- Born: Australia
- Occupations: Film director, executive producer, reporter, presenter, actor
- Known for: Coverage of the 2011 England riots; CEO & Founder of Freedom Films Productions; Channel Head of NewsNumber.Com

= Upinder Randhawa =

Upinder Randhawa is a Film maker as well as a radio and television reporter and presenter working in the United Kingdom. He has also acted in four movies in India. He has worked as a director and produced KIRDAAR which is getting released worldwide. Randhawa also worked as a line producer and an executive producer in the film industry. He's the CEO & Founder of Freedom Films Productions and is currently working on some Bollywood productions as well as some ventures with his business partner Shahid Hasan and film maker Anees Bazmee.

Randhawa is also a Channel Head for NewsNumber.Com which is one of the biggest social journalism platforms. He has also launched his own music production and is working with his signed artists on music and film projects. Upinder Randhawa is a Film Director and an Executive Producer.

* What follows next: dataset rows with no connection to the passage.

EAR121y: Enoyl-[acyl-carrier-protein] reductase (NADPH) (n-C12:1) | Trans-3-cis-5-dodecenoyl-[acyl-carrier protein] + H+ + NADPH → NADP+ + Cis-dodec-5-enoyl-[acyl-carrier protein] (n-C12:1) | cytosol | 1.3.1.10 | SGL_RS04250 | -
3OAS141: 3-oxoacyl-[acyl-carrier-protein] synthase (n-C14:1) | H+ + Malonyl-[acyl-carrier protein] + Cis-dodec-5-enoyl-[acyl-carrier protein] (n-C12:1) → 3-oxo-cis-myristol-7-eoyl-[acyl-carrier protein] + Acyl carrier protein + CO2 | cytosol | 2.3.1.41 | SGL_RS05665 or SGL_RS09720 | -
3OAR141: 3-oxoacyl-[acyl-carrier-protein] reductase (n-C14:1) | H+ + NADPH + 3-oxo-cis-myristol-7-eoyl-[acyl-carrier protein] → (R)-3-hydroxy-cis-myristol-7-eoyl-[acyl-carrier protein] + NADP+ | cytosol | 1.1.1.100 | SGL_RS07245 | -
3HAD141: 3-hydroxyacyl-[acyl-carrier-protein] dehydratase (n-C14:1) | (R)-3-hydroxy-cis-myristol-7-eoyl-[acyl-carrier protein] → H2O + Trans-3-cis-7-myristoleoyl-[acyl-carrier protein] | cytosol | 4.2.1.61 | SGL_RS08755 | -
EAR141y: Enoyl-[acyl-carrier-protein] reductase (NADPH) (n-C14:1) | Trans-3-cis-7-myristoleoyl-[acyl-carrier protein] + H+ + NADPH → NADP+ + Cis-tetradec-7-enoyl-[acyl-carrier protein] (n-C14:1) | cytosol | 1.3.1.10 | SGL_RS04250 | -
3OAS161: 3-oxoacyl-[acyl-carrier-protein] synthase (n-C16:1) | H+ + Malonyl-[acyl-carrier protein] + Cis-tetradec-7-enoyl-[acyl-carrier protein] (n-C14:1) → 3-oxo-cis-palm-9-eoyl-[acyl-carrier protein] + Acyl carrier protein + CO2 | cytosol | 2.3.1.41 | SGL_RS05665 or SGL_RS09720 | -
3OAR161: 3-oxoacyl-[acyl-carrier-protein] reductase (n-C16:1) | H+ + NADPH + 3-oxo-cis-palm-9-eoyl-[acyl-carrier protein] → (R)-3-hydroxy-cis-palm-9-eoyl-[acyl-carrier protein] + NADP+ | cytosol | 1.1.1.100 | SGL_RS07245 | -
3HAD161: 3-hydroxyacyl-[acyl-carrier-protein] dehydratase (n-C16:1) | (R)-3-hydroxy-cis-palm-9-eoyl-[acyl-carrier protein] → H2O + Trans-3-cis-9-palmitoleoyl-[acyl-carrier protein] | cytosol | 4.2.1.61 | SGL_RS08755 | -
EAR161y: Enoyl-[acyl-carrier-protein] reductase (NADPH) (n-C16:1) | Trans-3-cis-9-palmitoleoyl-[acyl-carrier protein] + H+ + NADPH → NADP+ + Cis-hexadec-9-enoyl-[acyl-carrier protein] (n-C16:1) | cytosol | 1.3.1.10 | SGL_RS04250 | -
3OAS181: 3-oxoacyl-[acyl-carrier-protein] synthase (n-C18:1) | H+ + Malonyl-[acyl-carrier protein] + Cis-hexadec-9-enoyl-[acyl-carrier protein] (n-C16:1) → 3-oxo-cis-vacc-11-enoyl-[acyl-carrier protein] + Acyl carrier protein + CO2 | cytosol | 2.3.1.179 | SGL_RS05665 or SGL_RS09720 | -
3OAR181: 3-oxoacyl-[acyl-carrier-protein] reductase (n-C18:1) | H+ + NADPH + 3-oxo-cis-vacc-11-enoyl-[acyl-carrier protein] → (R)-3-hydroxy-cis-vacc-11-enoyl-[acyl-carrier protein] + NADP+ | cytosol | 1.1.1.100 | SGL_RS07245 | -
3HAD181: 3-hydroxyacyl-[acyl-carrier-protein] dehydratase (n-C18:1) | (R)-3-hydroxy-cis-vacc-11-enoyl-[acyl-carrier protein] → H2O + Trans-3-cis-11-vacceoyl-[acyl-carrier protein] | cytosol | 4.2.1.61 | SGL_RS08755 | -
EAR181y: Enoyl-[acyl-carrier-protein] reductase (NADPH) (n-C18:1) | Trans-3-cis-11-vacceoyl-[acyl-carrier protein] + H+ + NADPH → NADP+ + Cis-octadec-11-enoyl-[acyl-carrier protein] (n-C18:1) | cytosol | 1.3.1.10 | SGL_RS04250 | -
ALAALAr: D-alanine-D-alanine ligase (reversible) | ATP + 2 D-Alanine ⇌ ADP + H+ + Phosphate + D-Alanyl-D-alanine | cytosol | 6.3.2.4 | SGL_RS07575 | -
UGMDDS: UDP-N-acetylmuramoyl-L-alanyl-D-glutamyl-meso-2,6-diaminopimeloyl-D-alanyl-D-alanine synthetase | ATP + D-Alanyl-D-alanine + UDP-N-acetylmuramoyl-L-alanyl-D-gamma-glutamyl-meso-2,6-diaminopimelate → ADP + H+ + Phosphate + UDP-N-acetylmuramoyl-L-alanyl-D-glutamyl-meso-2,6-diaminopimeloyl-D-alanyl-D-alanine | cytosol | 6.3.2.10 | SGL_RS10140 | -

He also run a Music Record Label under Freedom Records.

==Early life==
Randhawa was born in Australia . After studying in Melbourne, Australia, and working for a short time in Delhi, he came to the United Kingdom in 2009.

==Career==
Randhawa worked for several Asian community radio stations. He exposed a series of controversies regarding a breach of the Ofcom sponsorship rules by one Station at which he had worked.

Randhawa later worked as a presenter for UK lifestyle channel Sangat TV. He provided live coverage of the 2011 England riots within the West Midlands, spoke out against violence, and assisted police during the event. The Channel’s participation was commended by David Cameron in the House of Commons for its commitment to social responsibility.

Randhawa went on to appear in Street Riots: The Live Debate on Channel 4. He was also featured in "10 Heroes of the London Riots" in New York’s Time Magazine. In 2012 he appeared in a Punjabi film, Mirza – The Untold Story.

In 2013 Randhawa was a speaker at a Birmingham event to raise awareness of crimes against women in India.

Randhawa also covered sports events, including the international bodybuilding championship Sheru Classic. He was voted number 41 for DesiClub.com’s Top 50 Coolest Desis of 2011. He has interviewed various celebrities for punjab2000. In 2016 he also appeared in the film Desi Munde, released in October 2016.